*** EXERCISE INPUTS Section Begins ***
Column: supplemental_table4_ddac254.xlsx-SE-geneSymbol; supplemental_table4_ddac254.xlsx-SE-GeneID
Caption: and alternative 3′ splice sites (A3SS) (|ΔΨ| ≥ 0.1, FDR ≤ 0.05) (Fig. 2A, **Supplementary Material, Table S4**)  Click here for additional data file
Genes (441): AAK1 ABCB8 ABCC1 ABCC5 ABCC9 ABLIM1 ABLIM2 ABRAXAS1 ACACA ACOT9 ACOX1 ACTN1 ACTN4 ACTR3B ADD1 ADGRD1 ADGRL2 AKAP13 AKAP8 ALPK3 ANGPTL1 ANK1 ANK2 ANK3 ANKAR ANKRD10 ANKS1A AP1B1 AP1G1 AP2A1 APBB2 APBB3 ARFGAP2 ARHGAP17 ARHGAP44 ARHGEF10L ARHGEF40 ARHGEF7 ARID1B ARVCF ASB15 ASB8 ASPH ATAD3B ATP2A1 ATP2B2 ATP6V1H ATXN7L2 AXIN2 BBX BCAS3 BEST3 BIN1 BLOC1S6 BLTP1 BRCA1 BTBD1 C19orf12 C2CD5 CAAP1 CACNA1S CACNA2D1 CADM1 CADM2 CALD1 CALU CAMK2A CAMK2B CAMK2G CAPRIN2 CAPZB CARF CARM1 CASP3 CCDC7 CCNH CCPG1 CD151 CD36 CD99 CDC14B CDC42BPB CELF1 CFAP44 CFL2 CHFR CLASP1 CLCN1 CLIP1 CLK4 CLN6 CNEP1R1 COA1 COA8 COG3 COL16A1 COL4A4 COPS5 COPZ2 COX20 CRTC1 CSNK1D CSTF2 CTBP2 CYP20A1 DCAF6 DCAF8 DDR1 DHX30 DIAPH1 DIP2C DNM1L DNM2 DOCK9 DONSON DOP1A DROSHA DTNA DTYMK E2F6 EEF1D EEF2K EGFLAM EIF4G1 ENKD1 EP400 EPB41L3 ERC1 EXD2 EXOC6B EXOC7 FAM13A FAM193B FAM228B FBRS FBXO31 FBXW11 FERMT2 FEZ2 FGD4 FGFR1 FGGY FHOD3 FILIP1 FMNL3 FNBP1 FRS2 FRY FSD1L G6PC3 GAA GAB2 GGT7 GLT8D2 GOLGA4 GPAT2 GRAMD2B GRB10 GRIP2 GSE1 GTF3A HECTD1 HFM1 HNRNPM HOOK3 HP1BP3 HSCB ICE2 IFT38 IGSF3 IL32 ILF3 IMPDH2 INF2 INPP5F INSR INTS10 IQSEC1 ITGA7 JADE2 JAG2 KANSL1 KCNQ5 KCNT1 KCTD9 KIAA0586 KIAA0825 KIAA1191 KIF13A KIF1B KLC1 KLHL24 KSR1 KYAT1 LAMA2 LAMA5 LDB3 LIMCH1 LMO7 LPIN1 LRRC14 LRRFIP1 LYRM1 LZTFL1 MACF1 MAN2A2 MAP3K4 MAP4K4 MAPDA MAPK8IP3 MAPT MARK2 MBD1 MBNL1 MBNL2 MDM4 MEAF6 MEF2C MEGF8 MESD METTL15 MFF MGRN1 MICAL3 MINK1 MLH1 MLIP MLLT1 MPDZ MPHOSPH9 MROH1 MSANTD3 MSI2 MTERF4 MTFR1 MTMR2 MTSS1 MVD MXRA7 MYBPC1 MYCBP2 MYH10 MYH11 MYH14 MYO5C MYO9A MYOT NAA16 NADK2 NASP NCOA5 NDUFC1 NDUFV3 NEB NFAT5 NFIB NFIX NISCH NRAP NREP NSFL1C NUMA1 NUP62 OBSCN OBSL1 OPA1 OSBPL2 OSBPL6 PABIR2 PACRGL PACSIN2 PACSIN3 PALLD PALM2AKAP2 PARD3 PC PCNX1 PCYT2 PDE4DIP PDLIM3 PDLIM5 PDLIM7 PDP1 PDPR PHKA1 PHKA2 PHLDB2 PICALM PIGT PIKFYVE PIP5K1C PKM PLA2G6 PLK3 PLPP1 PPA2 PPARA PPFIA1 PPFIBP1 PPHLN1 PPIP5K1 PPOX PPP1R12A PPP1R12B PPP3CC PPP6R3 PREPL PRH1 PRKAG1 PRKD1 PTCH1 PTPRM R3HDM1 R3HDM2 RABGAP1L RALGAPA2 RALGPS1 RAPGEF1 RDH13 REV3L RHBDD1 RILPL1 RNF181 RPGRIP1L RPP40 RREB1 RRP8 RTTN RUBCN RWDD3 RYR1 SAAL1 SAMD4A SCRIB SEC16B SEC61A2 SEMA3F SEMA3G SEMA6C SETD5 SGSM2 SIRT2 SLAIN2 SLC25A13 SLC25A17 SLC25A33 SLC2A8 SLC44A2 SLC8A3 SMARCA2 SMG7 SMPDL3A SMTN SMYD1 SNX6 SOCS7 SORBS1 SORBS2 SPAG9 SPEG SRCAP SRGAP3 SRRM2 SRSF7 SSBP3 SSH2 STAC3 STAU2 STK40 STRBP STRN4 SUCO SUGCT SUGP2 SUN1 SVIL SYNE1 TACC2 TAF1C TARBP1 TBC1D1 TBC1D14 TBC1D15 TBC1D24 TFDP2 TGIF1 THAP6 THBS3 THBS4 THOC5 THTPA TJAP1 TMEM183A TMEM184B TMEM260 TMEM263 TMEM63B TMOD4 TMTC4 TNIK TNNT3 TNS1 TOM1L2 TPD52L2 TRIM55 TRMT1 TRO TSC2 TSPOAP1 TTN TXNL1 TXNL4A UBE2D3 UBP1 UBR4 UNC13B UPF3A UPK3A USP54 VEGFA VPS39 VPS72 WASF3 WDR59 WDR7 WDSUB1 WNK1 XRRA1 YBX3 ZBTB25 ZFYVE21 ZNF267 ZNF438 ZNF519 ZNF532 ZNF551 ZNF559-ZNF177 ZNF561 ZNF569 ZNF783 ZNF875

Column: supplemental_table4_ddac254.xlsx-MXE-geneSymbol; supplemental_table4_ddac254.xlsx-MXE-GeneID
Caption: and alternative 3′ splice sites (A3SS) (|ΔΨ| ≥ 0.1, FDR ≤ 0.05) (Fig. 2A, **Supplementary Material, Table S4**)  Click here for additional data file
Genes (129): ABLIM1 ABLIM2 ACOX1 ADA ARFGAP2 ARHGEF40 ATP6V1H BCL2L11 BEST3 BIN1 C1orf167 C2CD3 CACNA1S CALU CAMK2G CCT2 CDK5RAP2 CEACAM19 CLASP1 CLCN1 CMIP CNKSR1 COL4A4 CYP20A1 DEPDC5 DNAJC10 DNM2 DOCK9 DRC8 DTNA EIF4A2 ERAP2 EXOC7 FAM193B FAM228B FASTKD1 FBLN7 FGD2 FHOD3 FRA10AC1 GAK GALNT7 GLS GMPR2 GOLGA3 GPATCH8 GRIP2 HNRNPM INSR JAG2 KIF13A LDB3 LPP LRRFIP2 MACF1 MAP4K4 MAPT MAST2 MBNL1 MEAF6 MEF2C MEF2D MICAL3 MLIP MLXIPL MON2 MTFR1 MYBPC1 MYO5C MYPN NBPF10 NCAM1 NEB NFIB NFIX NPRL3 NRAP NUMA1 OBSCN PALM2AKAP2 PATJ PCYT2 PDLIM3 PDLIM7 PIKFYVE PKM POLR3B PPHLN1 PPIL6 PPIP5K1 PPP1R9A PTPRM QKI RAD52 RPS6KL1 SH3PXD2A SLC25A13 SLC2A8 SLC7A6 SLC8A3 SMPDL3A SMYD1 SORBS1 SOS1 SPAG9 SPIDR STIM1 STYXL1 SUN1 TACC2 TMEM245 TNNT3 TOM1L2 TRA2A TRPV2 TSPAN9 TTN ULK3 UNC13B UNKL USP45 USP54 VEGFA WASF3 YBX3 ZBTB20 ZMYND11 ZNF619 ZNF91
*** EXERCISE INPUTS Section Ends ***
**PROBLEM TO SOLVE:** Show each line of the material above where "Column" occurs.

**SOLUTION FOR THIS EXERCISE:**
Column: supplemental_table4_ddac254.xlsx-SE-geneSymbol; supplemental_table4_ddac254.xlsx-SE-GeneID
Column: supplemental_table4_ddac254.xlsx-MXE-geneSymbol; supplemental_table4_ddac254.xlsx-MXE-GeneID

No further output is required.